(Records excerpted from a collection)
A KEGG organism pathway
Organism: Mannheimia haemolytica USDA-ARS-USMARC-183 (Prokaryotes > Bacteria > other Gammaproteobacteria > Mannheimia)

Reaction sequence 1
1) L-Glutamate => L-Glutamyl-tRNA(Glu). tRNA(Glu) + L-Glutamate + ATP <=> L-Glutamyl-tRNA(Glu) + Diphosphate + AMP (R05578, EC 6.1.1.17). Catalysed by glutamyl-tRNA synthetase: D650_4950.
2) L-Glutamyl-tRNA(Glu) => (S)-4-Amino-5-oxopentanoate. L-Glutamyl-tRNA(Glu) + NADPH + H+ <=> (S)-4-Amino-5-oxopentanoate + tRNA(Glu) + NADP+ (R04109, EC 1.2.1.70). Catalysed by glutamyl-tRNA reductase: D650_19060.
3) (S)-4-Amino-5-oxopentanoate => 5-Aminolevulinate. 5-Aminolevulinate <=> (S)-4-Amino-5-oxopentanoate (R02272, EC 5.4.3.8). Catalysed by glutamate-1-semialdehyde 2,1-aminomutase: hemL (D650_2470).
4) 5-Aminolevulinate => Porphobilinogen. 2 5-Aminolevulinate <=> Porphobilinogen + 2 H2O (R00036, EC 4.2.1.24). Catalysed by porphobilinogen synthase: D650_3880.
5) Porphobilinogen => Hydroxymethylbilane. 4 Porphobilinogen + H2O <=> Hydroxymethylbilane + 4 Ammonia (R00084, EC 2.5.1.61). Catalysed by hydroxymethylbilane synthase: D650_8530.
6) Hydroxymethylbilane => Uroporphyrinogen III. Hydroxymethylbilane <=> Uroporphyrinogen III + H2O (R03165, EC 4.2.1.75). Catalysed by uroporphyrinogen-III synthase: D650_8540.
7) Uroporphyrinogen III => Coproporphyrinogen III. Uroporphyrinogen III <=> Coproporphyrinogen III + 4 CO2 (R03197, EC 4.1.1.37). Catalysed by uroporphyrinogen decarboxylase: D650_5250.
8) Coproporphyrinogen III => Protoporphyrinogen IX. Coproporphyrinogen III + 2 S-Adenosyl-L-methionine <=> Protoporphyrinogen IX + 2 CO2 + 2 L-Methionine + 2 5'-Deoxyadenosine (R06895, EC 1.3.98.3). Catalysed by oxygen-independent coproporphyrinogen III oxidase: hemN (D650_9910).
9) Protoporphyrinogen IX => Protoporphyrin. Protoporphyrinogen IX + 3 Quinone <=> Protoporphyrin + 3 Hydroquinone (R09489, EC 1.3.5.3). Catalysed by menaquinone-dependent protoporphyrinogen oxidase: D650_1350.
10) Protoporphyrin => Heme. Protoporphyrin + Fe2+ <=> Heme + 2 H+ (R00310, EC 4.98.1.1). Catalysed by protoporphyrin/coproporphyrin ferrochelatase: D650_23910.

Reaction sequence 2
1) Malonyl-[acyl-carrier protein] => Malonyl-[acp] methyl ester. S-Adenosyl-L-methionine + Malonyl-[acyl-carrier protein] <=> S-Adenosyl-L-homocysteine + Malonyl-[acp] methyl ester (R09543, EC 2.1.1.197). Catalysed by malonyl-CoA O-methyltransferase: bioC (D650_18480).
2) Malonyl-[acp] methyl ester => 3-Ketoglutaryl-[acp] methyl ester. Malonyl-[acp] methyl ester + Malonyl-[acyl-carrier protein] <=> 3-Ketoglutaryl-[acp] methyl ester + CO2 + Acyl-carrier protein (R10115, EC 2.3.1.179, 2.3.1.41). Catalysed by 3-oxoacyl-[acyl-carrier-protein] synthase I: D650_6880; 3-oxoacyl-[acyl-carrier-protein] synthase II: D650_2190.
3) 3-Ketoglutaryl-[acp] methyl ester => 3-Hydroxyglutaryl-[acp] methyl ester. 3-Ketoglutaryl-[acp] methyl ester + NADPH + H+ <=> 3-Hydroxyglutaryl-[acp] methyl ester + NADP+ (R10116, EC 1.1.1.100). Catalysed by 3-oxoacyl-[acyl-carrier protein] reductase: D650_2180, fabG (D650_3580).
4) 3-Hydroxyglutaryl-[acp] methyl ester => Enoylglutaryl-[acp] methyl ester. 3-Hydroxyglutaryl-[acp] methyl ester <=> Enoylglutaryl-[acp] methyl ester + H2O (R10117, EC 4.2.1.59). Catalysed by 3-hydroxyacyl-[acyl-carrier-protein] dehydratase: fabZ (D650_17540).
5) Enoylglutaryl-[acp] methyl ester => Glutaryl-[acp] methyl ester. Enoylglutaryl-[acp] methyl ester + NADPH + H+ <=> Glutaryl-[acp] methyl ester + NADP+ (R10118, EC 1.3.1.10). Catalysed by enoyl-[acyl-carrier protein] reductase I: D650_12560.
6) Glutaryl-[acp] methyl ester => 3-Ketopimeloyl-[acp] methyl ester. Glutaryl-[acp] methyl ester + Malonyl-[acyl-carrier protein] <=> 3-Ketopimeloyl-[acp] methyl ester + CO2 + Acyl-carrier protein (R10119, EC 2.3.1.179, 2.3.1.41). Catalysed by 3-oxoacyl-[acyl-carrier-protein] synthase I: D650_6880; 3-oxoacyl-[acyl-carrier-protein] synthase II: D650_2190.
7) 3-Ketopimeloyl-[acp] methyl ester => 3-Hydroxypimeloyl-[acp] methyl ester. 3-Ketopimeloyl-[acp] methyl ester + NADPH + H+ <=> 3-Hydroxypimeloyl-[acp] methyl ester + NADP+ (R10120, EC 1.1.1.100). Catalysed by 3-oxoacyl-[acyl-carrier protein] reductase: D650_2180, fabG.
8) 3-Hydroxypimeloyl-[acp] methyl ester => Enoylpimeloyl-[acp] methyl ester. 3-Hydroxypimeloyl-[acp] methyl ester <=> Enoylpimeloyl-[acp] methyl ester + H2O (R10121, EC 4.2.1.59). Catalysed by 3-hydroxyacyl-[acyl-carrier-protein] dehydratase: fabZ.
9) Enoylpimeloyl-[acp] methyl ester => Pimeloyl-[acyl-carrier protein] methyl ester. Enoylpimeloyl-[acp] methyl ester + NADPH + H+ <=> Pimeloyl-[acyl-carrier protein] methyl ester + NADP+ (R10122, EC 1.3.1.10). Catalysed by enoyl-[acyl-carrier protein] reductase I: D650_12560.
10) Pimeloyl-[acyl-carrier protein] methyl ester => Pimeloyl-[acyl-carrier protein]. Pimeloyl-[acyl-carrier protein] methyl ester + H2O <=> Pimeloyl-[acyl-carrier protein] + Methanol (R09725, EC 3.1.1.85). Catalysed by pimeloyl-[acyl-carrier protein] methyl ester esterase: D650_18470.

ABOUT THIS EXERCISE
Reproduce every line of the records containing the string "sequence".

TASK SOLUTION
Reaction sequence 1
Reaction sequence 2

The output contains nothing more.